What is required:
Your answer should be the lines below from the one with "ATP + Riboflavin" to the one with "9. pyrimidine phosphatase, EC", both included, given again exactly and with nothing added.

Dataset items:
One subsystem of AGORA2 Streptococcus agalactiae MRI Z1 214, a genome-scale metabolic model of Streptococcus agalactiae MRI Z1 214, version 2.01: 13 reactions and 13 genes.

1. 3,4-Dihydroxy-2-butanone-4-phosphate synthase, EC 4.1.99.12
   D-ribulose 5-phosphate(2-) → 3,4-dihydroxy-2-butanone 4-phosphate + Formate + H+  (cytosol)
   Genes: 1154877.3.1793_6.peg

2. riboflavin synthase, EC 2.5.1.9
   4-(1-D-Ribitylamino)-5-aminouracil + 3,4-dihydroxy-2-butanone 4-phosphate → 6,7-Dimethyl-8-(1-D-ribityl)lumazine + 2 H2O + phosphate  (cytosol)
   Genes: 1154877.3.1794_8.peg

3. riboflavin synthase, EC 2.5.1.9
   2 6,7-Dimethyl-8-(1-D-ribityl)lumazine → 4-(1-D-Ribitylamino)-5-aminouracil + Riboflavin  (cytosol)
   Genes: 1154877.3.1792_10.peg

4. Riboflavin Kinase, EC 2.7.1.26
   ATP + Riboflavin → ADP + FMN + H+  (cytosol)
   Genes: 1154877.3.1069_19_17.peg

5. FMN Adenylyltransferase, EC 2.7.7.2
   ATP + FMN + H+ → FAD + Diphosphate  (cytosol)
   Genes: 1154877.3.1069_19_17.peg

6. FMN reductase, EC 1.5.1.29
   FMN + H+ + NADH → Reduced FMN + NAD+  (cytosol)
   Genes: WP_000673633.1

7. diaminohydroxyphosphoribosylaminopryrimidine deaminase (25drapp), EC 3.5.4.26
   2,5-Diamino-6-(ribosylamino)-4-(3H)-pyrimidinone 5-phosphate + H2O + H+ → 5-Amino-6-(5-phosphoribosylamino)uracil + Ammonium  (cytosol)
   Genes: 1154877.3.1791_2_5.peg

8. 5-amino-6-(5-phosphoribosylamino)uracil reductase, EC 1.1.1.193
   5-Amino-6-(5-phosphoribosylamino)uracil + H+ + NADPH → 5-Amino-6-(5-phosphoribitylamino)uracil + NADP+  (cytosol)
   Genes: 1154877.3.1791_2_5.peg

9. pyrimidine phosphatase, EC 3.1.3.-
   5-Amino-6-(5-phosphoribitylamino)uracil + H2O → 4-(1-D-Ribitylamino)-5-aminouracil + phosphate  (cytosol)

10. GTP cyclohydrolase II, EC 3.5.4.25
   GTP + 3 H2O → 2,5-Diamino-6-hydroxy-4-(5-phosphoribosylamino)-pyrimidine + Formate + 2 H+ + Diphosphate  (cytosol)
   Genes: 1154877.3.1793_6.peg

11. diaminohydroxyphosphoribosylaminopyrimidine deaminase, EC 3.5.4.26
   2,5-Diamino-6-hydroxy-4-(5-phosphoribosylamino)-pyrimidine + H2O + H+ → 5-Amino-6-(5-phosphoribosylamino)uracil + Ammonium  (cytosol)
   Genes: SAG0162_RS21890 and SAG0162_RS21890

12. GTP diphosphokinase, EC 2.7.6.5
   ATP + GTP → AMP + Guanosine 3-diphosphate 5-triphosphate + H+  (cytosol)
   Genes: SAG0162_RS15240 or (SAG0162_RS13945 or WP_000061344.1 or SAG0162_RS14865 or WP_000449642.1)

13. 5-Nucleotidase (dTMP), EC 3.1.3.35, 3.1.3.5, 3.1.3.89
   H2O + NMN → phosphate + N-Ribosylnicotinamide  (cytosol)
   Genes: SAG0162_RS13925

Genes: 1154877.3.1791_2_5.peg, 1154877.3.1793_6.peg, SAG0162_RS21890, 1154877.3.1069_19_17.peg, WP_000673633.1, SAG0162_RS15240, SAG0162_RS13945, WP_000061344.1, SAG0162_RS14865, WP_000449642.1, SAG0162_RS13925, 1154877.3.1794_8.peg, 1154877.3.1792_10.peg

Subsystem: Vitamin B2 metabolism
48. (No2)
   2.8637e-08 prot_Q9H845 [extracellular] + pmet_HMR_3194 [mitochondria] => (2E)-nonenoyl-CoA [mitochondria] + FADH2 [mitochondria]
   Genes: ACAD9

49. (No2)
   2.8637e-08 prot_Q9H845 [extracellular] + pmet_HMR_3190 [mitochondria] => (2E)-undecenoyl-CoA [mitochondria] + FADH2 [mitochondria]
   Genes: ACAD9

50. (No2)
   1.4468e-05 prot_P11310 [extracellular] + pmet_HMR_3186 [mitochondria] => (2E)-tridecenoyl-CoA [mitochondria] + FADH2 [mitochondria]
   Genes: ACADM

51. (No3)
   2.8637e-08 prot_Q9H845 [extracellular] + pmet_HMR_3186 [mitochondria] => (2E)-tridecenoyl-CoA [mitochondria] + FADH2 [mitochondria]
   Genes: ACAD9

52. (No2)
   1.4468e-05 prot_P11310 [extracellular] + pmet_HMR_3182 [mitochondria] => (2E)-pentadecenoyl-CoA [mitochondria] + FADH2 [mitochondria]
   Genes: ACADM

53. (No3)
   2.8637e-08 prot_Q9H845 [extracellular] + pmet_HMR_3182 [mitochondria] => (2E)-pentadecenoyl-CoA [mitochondria] + FADH2 [mitochondria]
   Genes: ACAD9

54. (No2)
   1.4468e-05 prot_P11310 [extracellular] + pmet_HMR_3178 [mitochondria] => (2E)-heptadecenoyl-CoA [mitochondria] + FADH2 [mitochondria]
   Genes: ACADM

55. (No3)
   2.8637e-08 prot_Q9H845 [extracellular] + pmet_HMR_3178 [mitochondria] => (2E)-heptadecenoyl-CoA [mitochondria] + FADH2 [mitochondria]
   Genes: ACAD9

56. (No2)
   1.4468e-05 prot_P11310 [extracellular] + pmet_HMR_3174 [mitochondria] => (2E)-nonadecenoyl-CoA [mitochondria] + FADH2 [mitochondria]
   Genes: ACADM

57. (No3)
   2.8637e-08 prot_Q9H845 [extracellular] + pmet_HMR_3174 [mitochondria] => (2E)-nonadecenoyl-CoA [mitochondria] + FADH2 [mitochondria]
   Genes: ACAD9

58. (No2)
   1.4468e-05 prot_P11310 [extracellular] + pmet_HMR_3170 [mitochondria] => (2E)-heneicosenoyl-CoA [mitochondria] + FADH2 [mitochondria]
   Genes: ACADM

59. (No3)
   2.8637e-08 prot_Q9H845 [extracellular] + pmet_HMR_3170 [mitochondria] => (2E)-heneicosenoyl-CoA [mitochondria] + FADH2 [mitochondria]
   Genes: ACAD9

Subsystem: Beta oxidation of odd-chain fatty acids (mitochondrial)
Glycerolipid metabolism in Photorhabdus laumondii subsp. laumondii TTO1
Subsystem of Photorhabdus luminescens subsp. laumondii TTO1 (ModelSEED/ProjectNotebooks), a genome-scale metabolic model of Photorhabdus laumondii subsp. laumondii TTO1. It holds 4 reactions and 5 genes.
The model file names no subsystems; reactions are grouped by the subsystem or pathway that their identifiers have in BiGG, VMH, KEGG or MetaCyc.

1. Glycerol:NAD+ oxidoreductase, EC 1.1.1.6
   Glycerol + NAD <=> H+ + NADH + Glycerone  (cytosol)
   Genes: peg_3928

2. Glycerol:NAD+ oxidoreductase, EC 1.1.1.-, 1.1.1.1, 1.1.1.21
   Glycerol + NAD <=> H+ + D-Glyceraldehyde + NADH  (cytosol)
   Genes: peg_2356 or peg_3887

3. D-Glyceraldehyde:NAD+ oxidoreductase, EC 1.2.1.3
   D-Glyceraldehyde + H2O + NAD <=> 2 H+ + Glycerate + NADH  (cytosol)
   Genes: peg_135

4. ATP:glycerol 3-phosphotransferase, EC 2.7.1.30
   ATP + Glycerol <=> Glycerol-3-phosphate + ADP  (cytosol)
   Genes: peg_4551
SRR9222366.asm1 (Gibbons-Lab/2021_microbiome_course_data): TCA cycle
Organism: an organism or community that the file does not name
5 reactions and 11 genes.
The model file names no subsystems; reactions are grouped by the subsystem or pathway that their identifiers have in BiGG, VMH, KEGG or MetaCyc.

1. 2-oxoglutarate synthase (rev) (OOR3r), EC 1.2.7.3
   2-Oxoglutarate + CoA + Oxidized ferredoxin -> H+ + CO2 + Reduced ferredoxin + Succinyl-CoA  (cytosol)
   Genes: k79_7408_4 and k79_7408_5 and k79_7408_6
   MetaNetX MNXR102196

2. Pyruvate carboxylase (PC), EC 6.4.1.1
   ATP + Bicarbonate + Pyruvate -> ADP + H+ + Oxaloacetate + Phosphate  (cytosol)
   Genes: k79_2665_2 or (k79_5048_3 and k79_8804_7)
   Rhea 20844, 20845; KEGG R00344; MetaNetX MNXR102391

3. Pyruvate dehydrogenase (dihydrolipoamide dehydrogenase) reversible (PDHcr), EC 1.8.1.4
   Dihydrolipoamide + NAD+ -> H+ + Lipoamide + NADH  (cytosol)
   Genes: k79_319_11 or k79_6426_14 or k79_69_1
   Rhea 33059, 33060; KEGG R01698; MetaNetX MNXR100066

4. FRD5, EC 1.3.99.1
   Fumarate + Menaquinol 6 -> Menaquinone 6 + Succinate  (cytosol)
   Genes: k79_6834_2
   MetaNetX MNXR99640

5. MDH4, EC 1.1.99.16
   L-Malate + Menaquinone 6 -> Menaquinol 6 + Oxaloacetate  (cytosol)
   Genes: k79_8973_1
   MetaNetX MNXR101442

Genes: k79_6834_2, k79_8973_1, k79_7408_4, k79_7408_5, k79_7408_6, k79_2665_2, k79_5048_3, k79_8804_7, k79_319_11, k79_6426_14, k79_69_1
Quorum sensing - Mycoplasmoides pneumoniae 309
KEGG pathway mpm02024
Organism: Mycoplasmoides pneumoniae 309 (Prokaryotes > Bacteria > Mycoplasmatota > Mycoplasmoides)
Class: Cellular Processes > Cellular community - prokaryotes

## Genes
oppB (MPNA2150): oligopeptide ABC transporter permease protein [K15581]
oppC (MPNA2160): oligopeptide ABC transporter permease protein [K15582]
oppD (MPNA2170): oligopeptide ABC transporter ATP-binding protein [K15583]
oppF (MPNA2180): oligopeptide ABC transporter ATP-binding protein [K10823]
yidC (MPNA6800): preprotein translocase subunit [K03217]
MPNA3960: hypothetical protein [K12257]
secE (MPNA0680): preprotein translocase subunit SecE [K03073]
secG (MPNA2420): preprotein translocase, SecG subunit [K03075]
secY (MPNA1840): preprotein translocase subunit SecY [K03076]
secA (MPNA2100): preprotein translocase, SecA subunit [K03070; EC 7.4.2.8]
ftsY (MPNA4250): cell division protein FtsY [K03110]
ffh (MPNA0610): signal recognition particle protein [K03106; EC 3.6.5.4]
* 2-Methylbut-2-enoyl-CoA <=> (S)-2-Methylbutanoyl-CoA. (S)-2-Methylbutanoyl-CoA + Acceptor <=> 2-Methylbut-2-enoyl-CoA + Reduced acceptor (R03172, EC 1.3.8.1, 1.3.8.7). Catalysed by butyryl-CoA dehydrogenase: TSH58p_00460; acyl-CoA dehydrogenase: TSH58p_00955, TSH58p_01420, TSH58p_16650, TSH58p_25125.
* 2-Hydroxy-2-hydropyrone-4,6-dicarboxylate <=> 2-Pyrone-4,6-dicarboxylate. 2-Hydroxy-2-hydropyrone-4,6-dicarboxylate + NAD+ <=> 2-Pyrone-4,6-dicarboxylate + NADH + H+ (R04278, EC 1.1.1.312). Catalysed by 2-hydroxy-4-carboxymuconate semialdehyde hemiacetal dehydrogenase: TSH58p_32540.
* 2-Pyrone-4,6-dicarboxylate <=> (1E)-4-Oxobut-1-ene-1,2,4-tricarboxylate. 2-Pyrone-4,6-dicarboxylate + H2O <=> (1E)-4-Oxobut-1-ene-1,2,4-tricarboxylate (R04277, EC 3.1.1.57). Catalysed by 2-pyrone-4,6-dicarboxylate lactonase: TSH58p_32560.
* (1E)-4-Oxobut-1-ene-1,2,4-tricarboxylate <=> (1E,3E)-4-Hydroxybuta-1,3-diene-1,2,4-tricarboxylate (R07839, EC 5.3.2.8). Catalysed by 4-oxalomesaconate tautomerase: TSH58p_32555.
* 2-Hydroxy-2-hydropyrone-4,6-dicarboxylate <=> 2-Pyrone-4,6-dicarboxylate. 2-Hydroxy-2-hydropyrone-4,6-dicarboxylate + NADP+ <=> 2-Pyrone-4,6-dicarboxylate + NADPH + H+ (R04279, EC 1.1.1.312). Catalysed by 2-hydroxy-4-carboxymuconate semialdehyde hemiacetal dehydrogenase: TSH58p_32540.
* 4-Carboxy-4-hydroxy-2-oxoadipate <=> (1E)-4-Oxobut-1-ene-1,2,4-tricarboxylate. 4-Carboxy-4-hydroxy-2-oxoadipate <=> (1E)-4-Oxobut-1-ene-1,2,4-tricarboxylate + H2O (R04478, EC 4.2.1.83). Catalysed by 4-oxalomesaconate hydratase: TSH58p_32545.
* Phenylpropanoate <=> cis-3-(Carboxy-ethyl)-3,5-cyclo-hexadiene-1,2-diol. Phenylpropanoate + Oxygen + NADH + H+ <=> cis-3-(Carboxy-ethyl)-3,5-cyclo-hexadiene-1,2-diol + NAD+ (R06782, EC 1.14.12.19). Catalysed by 3-phenylpropionate/trans-cinnamate dioxygenase ferredoxin reductase component: TSH58p_32575.
* 5-Hydroxyindoleacetaldehyde <=> 5-Hydroxyindoleacetate. 5-Hydroxyindoleacetaldehyde + NAD+ + H2O <=> 5-Hydroxyindoleacetate + H+ + NADH (R04903, EC 1.2.1.3). Catalysed by aldehyde dehydrogenase (NAD+): TSH58p_21130, TSH58p_31020.
* L-Selenocystathionine <=> Selenohomocysteine. L-Selenocystathionine + H2O <=> Selenohomocysteine + Ammonia + Pyruvate (R04941, EC 4.4.1.13). Catalysed by cysteine-S-conjugate beta-lyase: metC.
* Selenohomocysteine <=> L-Selenomethionine. Selenohomocysteine + 5-Methyltetrahydropteroyltri-L-glutamate <=> L-Selenomethionine + Tetrahydropteroyltri-L-glutamate (R09365, EC 2.1.1.13). Catalysed by 5-methyltetrahydrofolate--homocysteine methyltransferase: metH.
* L-Selenomethionine <=> Methaneselenol. L-Selenomethionine + H2O <=> Methaneselenol + Ammonia + 2-Oxobutanoate (R04770, EC 4.4.1.11). Catalysed by methionine-gamma-lyase: TSH58p_30565.
* L-Selenomethionine <=> Selenomethionyl-tRNA(Met). ATP + L-Selenomethionine + tRNA(Met) <=> AMP + Diphosphate + Selenomethionyl-tRNA(Met) (R04773, EC 6.1.1.10). Catalysed by methionyl-tRNA synthetase: TSH58p_04530.
* D-Urobilinogen <=> Bilirubin beta-diglucuronide. Bilirubin beta-diglucuronide + 2 H2O + 3 Reduced acceptor <=> D-Urobilinogen + 2 D-Glucuronate + 3 Acceptor (R04979, EC 3.2.1.31). Catalysed by beta-glucuronidase: TSH58p_32285.
* 2',3'-Cyclic GMP <=> Guanosine 3'-phosphate. 2',3'-Cyclic GMP + H2O <=> Guanosine 3'-phosphate (R05135, EC 3.1.4.16). Catalysed by 2',3'-cyclic-nucleotide 2'-phosphodiesterase: TSH58p_16270.
* Guanosine 3'-phosphate <=> Guanosine. Guanosine 3'-phosphate + H2O <=> Guanosine + Orthophosphate (R02148, EC 3.1.3.6). Catalysed by 5'/3'-nucleotidase: TSH58p_22445.
* Ethanol <=> Acetaldehyde. Ethanol + 2 Ferricytochrome c <=> 2 Ferrocytochrome c + Acetaldehyde + 2 H+ (R05198, EC 1.1.2.8). Catalysed by alcohol dehydrogenase (cytochrome c): TSH58p_13895, TSH58p_31735.
* trans-3-Chloroacrylic acid <=> trans-3-Chloroallyl aldehyde. trans-3-Chloroallyl aldehyde + H2O <=> trans-3-Chloroacrylic acid + 2 H+ (R05237, EC 1.2.1.3). Catalysed by aldehyde dehydrogenase (NAD+): TSH58p_21130, TSH58p_31020.
* trans-3-Chloroallyl aldehyde <=> trans-3-Chloro-2-propene-1-ol. trans-3-Chloro-2-propene-1-ol + NAD+ <=> trans-3-Chloroallyl aldehyde + NADH + H+ (R05233, EC 1.1.1.1). Catalysed by S-(hydroxymethyl)glutathione dehydrogenase / alcohol dehydrogenase: TSH58p_27700; acetaldehyde dehydrogenase / alcohol dehydrogenase: TSH58p_20000; alcohol dehydrogenase, propanol-preferring: TSH58p_31960.
* cis-3-Chloroacrylic acid <=> cis-3-Chloroallyl aldehyde. cis-3-Chloroallyl aldehyde + H2O <=> cis-3-Chloroacrylic acid + 2 H+ (R05238, EC 1.2.1.3). Catalysed by aldehyde dehydrogenase (NAD+): TSH58p_21130, TSH58p_31020.
* cis-3-Chloroallyl aldehyde <=> cis-3-Chloro-2-propene-1-ol. cis-3-Chloro-2-propene-1-ol + NAD+ <=> cis-3-Chloroallyl aldehyde + NADH + H+ (R05234, EC 1.1.1.1). Catalysed by S-(hydroxymethyl)glutathione dehydrogenase / alcohol dehydrogenase: TSH58p_27700; acetaldehyde dehydrogenase / alcohol dehydrogenase: TSH58p_20000; alcohol dehydrogenase, propanol-preferring: TSH58p_31960.
* Chloroacetic acid <=> Chloroacetaldehyde. Chloroacetaldehyde + NAD+ + H2O <=> Chloroacetic acid + NADH + H+ (R05286, EC 1.2.1.3). Catalysed by aldehyde dehydrogenase (NAD+): TSH58p_21130, TSH58p_31020.
* Chloroacetaldehyde <=> 2-Chloroethanol. 2-Chloroethanol + 2 Ferricytochrome c <=> Chloroacetaldehyde + 2 Ferrocytochrome c + 2 H+ (R05285, EC 1.1.2.8). Catalysed by alcohol dehydrogenase (cytochrome c): TSH58p_13895, TSH58p_31735.
* Chloroacetic acid <=> Glycolate. Chloroacetic acid + H2O <=> Glycolate + Hydrochloric acid (R05287, EC 3.8.1.2, 3.8.1.3). Catalysed by 2-haloacid dehalogenase: TSH58p_14800; haloacetate dehalogenase: TSH58p_13605.
* 2-Chloromaleylacetate <=> 2-Maleylacetate. 2-Chloromaleylacetate + NADH <=> 2-Maleylacetate + NAD+ + Cl- (R05355, EC 1.3.1.32). Catalysed by maleylacetate reductase: TSH58p_01375.
* cis-2-Chloro-4-carboxymethylenebut-2-en-1,4-olide <=> 2-Chloromaleylacetate. cis-2-Chloro-4-carboxymethylenebut-2-en-1,4-olide + H2O <=> 2-Chloromaleylacetate (R05511, EC 3.1.1.45). Catalysed by carboxymethylenebutenolidase: TSH58p_05580, TSH58p_05790, TSH58p_12380.
* Cobalt-precorrin 3 <=> Cobalt-precorrin 4. Cobalt-precorrin 3 + S-Adenosyl-L-methionine <=> Cobalt-precorrin 4 + S-Adenosyl-L-homocysteine (R05809, EC 2.1.1.131). Catalysed by precorrin-3B C17-methyltransferase / cobalt-factor III methyltransferase: cobJ.
* L-Allothreonine <=> Glycine. L-Allothreonine <=> Glycine + Acetaldehyde (R06171, EC 4.1.2.48). Catalysed by threonine aldolase: TSH58p_15965.
* 4-Fluoromuconolactone <=> 2-Maleylacetate. 4-Fluoromuconolactone + H2O <=> 2-Maleylacetate + Hydrofluoric acid (R08121, EC 3.1.1.45). Catalysed by carboxymethylenebutenolidase: TSH58p_05580, TSH58p_05790, TSH58p_12380.
* Linamarin <=> Acetone cyanohydrin. Linamarin + H2O <=> Acetone cyanohydrin + beta-D-Glucose (R10040, EC 3.2.1.21). Catalysed by beta-glucosidase: TSH58p_00525, TSH58p_00530, TSH58p_00565, TSH58p_24240.
* Propane-1,2-diol <=> Hydroxyacetone. Propane-1,2-diol + NAD+ <=> Hydroxyacetone + NADH + H+ (R10717, EC 1.1.1.6). Catalysed by glycerol dehydrogenase: gldA.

Reply to the task:
   ATP + Riboflavin → ADP + FMN + H+  (cytosol)
   Genes: 1154877.3.1069_19_17.peg

5. FMN Adenylyltransferase, EC 2.7.7.2
   ATP + FMN + H+ → FAD + Diphosphate  (cytosol)
   Genes: 1154877.3.1069_19_17.peg

6. FMN reductase, EC 1.5.1.29
   FMN + H+ + NADH → Reduced FMN + NAD+  (cytosol)
   Genes: WP_000673633.1

7. diaminohydroxyphosphoribosylaminopryrimidine deaminase (25drapp), EC 3.5.4.26
   2,5-Diamino-6-(ribosylamino)-4-(3H)-pyrimidinone 5-phosphate + H2O + H+ → 5-Amino-6-(5-phosphoribosylamino)uracil + Ammonium  (cytosol)
   Genes: 1154877.3.1791_2_5.peg

8. 5-amino-6-(5-phosphoribosylamino)uracil reductase, EC 1.1.1.193
   5-Amino-6-(5-phosphoribosylamino)uracil + H+ + NADPH → 5-Amino-6-(5-phosphoribitylamino)uracil + NADP+  (cytosol)
   Genes: 1154877.3.1791_2_5.peg

9. pyrimidine phosphatase, EC 3.1.3.-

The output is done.